We believe that good governance plays an important role in building stakeholder confidence and achieving our business objectives. We have developed a mandate for our Board of Directors and terms of reference for each Committee of the Board that reflect this belief. We are committed to adopting and engaging in governance practices that are effective, responsive to the needs of our stakeholders and which emphasize substance over form.
Roles and responsibilities
The Board of Directors of Keyera is directly elected by the Shareholders of Keyera each year at the annual meeting of Shareholders. The Board is responsible for providing effective, independent supervision of Keyera and its affiliates. An integral part of fulfilling this responsibility is the development of and adherence to sound governance practices.
In carrying out its mandate, the Board of Directors has established three committees: an Audit Committee, a Compensation and Governance Committee and a Health, Safety and Environment Committee. Each of these Committees assist the Board in overseeing aspects of Keyera's activities within their respective areas of expertise.
Overall, the Board and its Committees work together closely to advance the interests of Keyera, its affiliates and its Shareholders, in a way that integrates and respects the collective interests of employees, customers, suppliers and the communities in which we operate and the general public, and to promote the long-term goals of Keyera to grow value responsibly and in a sustainable manner.
Keyera has a proud history of strong corporate governance. We believe this commitment is critical to remaining resilient and aligned with stakeholder interests over the long-term."
We are committed to conducting business ethically, legally, and with integrity and honesty. Our reputation is founded on the relationships we have built with our stakeholders, including suppliers, customers, shareholders, competitors, regulators, and the public. We are committed to treating people fairly, respecting diversity, accepting accountability and communicating openly.
We build value by meeting high standards of professional conduct, and when challenges arise, we act in a way that is consistent with our core values in an effort to resolve issues in a respectful manner.
Directors, officers, employees, contractors and consultants are expected not only to comply with all applicable laws and regulations, but also to avoid situations where their personal interests could conflict, or appear to conflict, with their duties and responsibilities to us and our affiliates.
The Board of Directors has adopted a Code of Business Conduct which applies to our all directors, officers, employees and contractors. Oversight of the Code and associated policies lies with the Board’s Compensation and Governance Committee. In support of the Code, we have approved business conduct policies covering various matters, including but not limited to:
- insider trading,
- conflicts of interest,
- anti-bribery and facilitation payments,
- political contributions; and
These policies are intended to reinforce our commitment to operating with integrity and in accordance with applicable laws. They describe our values, principles and standards that guide our decision making. Detailed definitions and guidance can be found in the full internal policies and we have adopted a number of specific procedures and guidelines to facilitate compliance with the Code and policies. Where local laws impose a lower standard than our policies, we comply with our higher standards. A review of these policies is part of every new hire orientation. Directors, officers, employees and contingent workers are expected to review and agree to these policies and we conduct an annual re-certification. Our Code is also shared with all of our suppliers.

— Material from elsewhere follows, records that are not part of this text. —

Signalling to p38 via RIT and RIN

Organism: Homo sapiens
Source: Reactome R-HSA-187706; GO: small GTPase-mediated signal transduction (GO:0007264)

Part of: Signalling to ERKs

RIT and RIN are two small guanine nucleotide binding proteins that share more than 50% sequence identity with RAS, including highly conserved core effector domains. Unlike RAS, the C termini of RIT and RIN lack a typical prenylation motif (CAAX, XXCC, or CXC) required for the association of RAS proteins with the plasma membrane. RIT is expressed in all tissues, whereas RIN is neuron-specific. They have similar signalling properties and are activated by NGF through unknown exchange factors. They signal to ERKs and p38 MAP kinase. They mainly lead to p38 activation via the BRAF-MEK kinase cascade.
References, PMID: 10712923

Steps in order:

Step 1. TRKA recruits RIT and RIN
TrkA can bind the Ras subfamly members RIT and RIN.
RIT/RIN-GDP + Activated TrkA receptor complex → Active TrkA receptor complex:RIT/RIN-GDP
Takes place in: plasma membrane
Where:
  RIT/RIN-GDP = complex of RIT/RIN, GDP
  RIT/RIN = any of RIT1, RIT2
  Activated TrkA receptor complex = complex of 2 p-5Y-NTRK1, beta-NGF homodimer
  p-5Y-NTRK1: with O4'-phospho-L-tyrosine at 496, O4'-phospho-L-tyrosine at 676, O4'-phospho-L-tyrosine at 680, O4'-phospho-L-tyrosine at 681, O4'-phospho-L-tyrosine at 791
  beta-NGF homodimer = complex of 2 NGF
  Active TrkA receptor complex:RIT/RIN-GDP = complex of RIT/RIN-GDP, Activated TrkA receptor complex
Follows, from another pathway: TrkA receptor autophosphorylates (in TRKA activation by NGF)
Leads to: step 2

Step 2. RIT/RIN are activated
RIT and RIN are activated by neurotrophins through unknown exchange factors. Activation reaches a maximal level between 5 and 15 min after NGF stimulation and remains elevated for at least 2 h. RIN, which is neuron-specific, might function as a component of a neuron specific B-RAF signalosome complex, in which RIN provides spatial and/or substrate specificity to the B-RAF-MEK kinase cascade to direct stimulation of p38 signaling.
GTP [cytosol] + Active TrkA receptor complex:RIT/RIN-GDP [plasma membrane] → GDP [cytosol] + Active Trk receptor complex:RIT/RIN-GTP [plasma membrane]
Catalysed by: Guanine nucleotide exchange factor [cytosol], guanyl-nucleotide exchange factor activity
Where:
  Active Trk receptor complex:RIT/RIN-GTP = complex of RIT/RIN-GTP, Activated TrkA receptor complex
  RIT/RIN-GTP = complex of RIT/RIN, GTP
Leads to: step 3

Step 3. RIT/RIN-GTP binds B-RAF
Once activated by RIT or RIN, B-RAF activates, through MEK, the p38 MAP kinase. Whereas RIN appears to activate p38 (specifically the p38-alpha isoform) but not the ERKs, RIN was described to activate ERK1/ ERK2 as well, although to a much lower extent than p38. RIN signaling gives rise to sustained activation of p38 MAP kinase.
Active Trk receptor complex:RIT/RIN-GTP [plasma membrane] + B-RAF [cytosol] → Active Trk receptor complex:RIT/RIN-GTP:B-RAF [plasma membrane]
Where:
  B-RAF = complex of 2 Zn2+, BRAF
  Active Trk receptor complex:RIT/RIN-GTP:B-RAF = complex of RIT/RIN-GTP, B-RAF, Activated TrkA receptor complex

Participating genes (5): BRAF, NGF, NTRK1, RIT1, RIT2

Access our whistleblower hotline, independently operated by the forensic accounting and investigative services practice of Grant Thornton LLP, to report any concerns to a neutral third party on a confidential basis for investigation. Quarterly reports from the whistleblower hotline are provided to Keyera’s Audit Committee.
Phone: 1-855-484-CARE (2273)
Email: [email protected]
Extractive Sector Transparency Measures Act (ESTMA)
Meeting Reporting Expectations: The vast majority of Keyera’s business involves midstream activities which are not covered by ESTMA. However, we do engage in oil and gas production as a result of our ownership of reserves associated with some of our facilities in Alberta. While our oil and gas extraction activities make up only a small portion of our business, we will be filing annual ESTMA reports reflecting applicable governmental payments associated with these activities before the end of May (150 days from our December 31 financial year-end).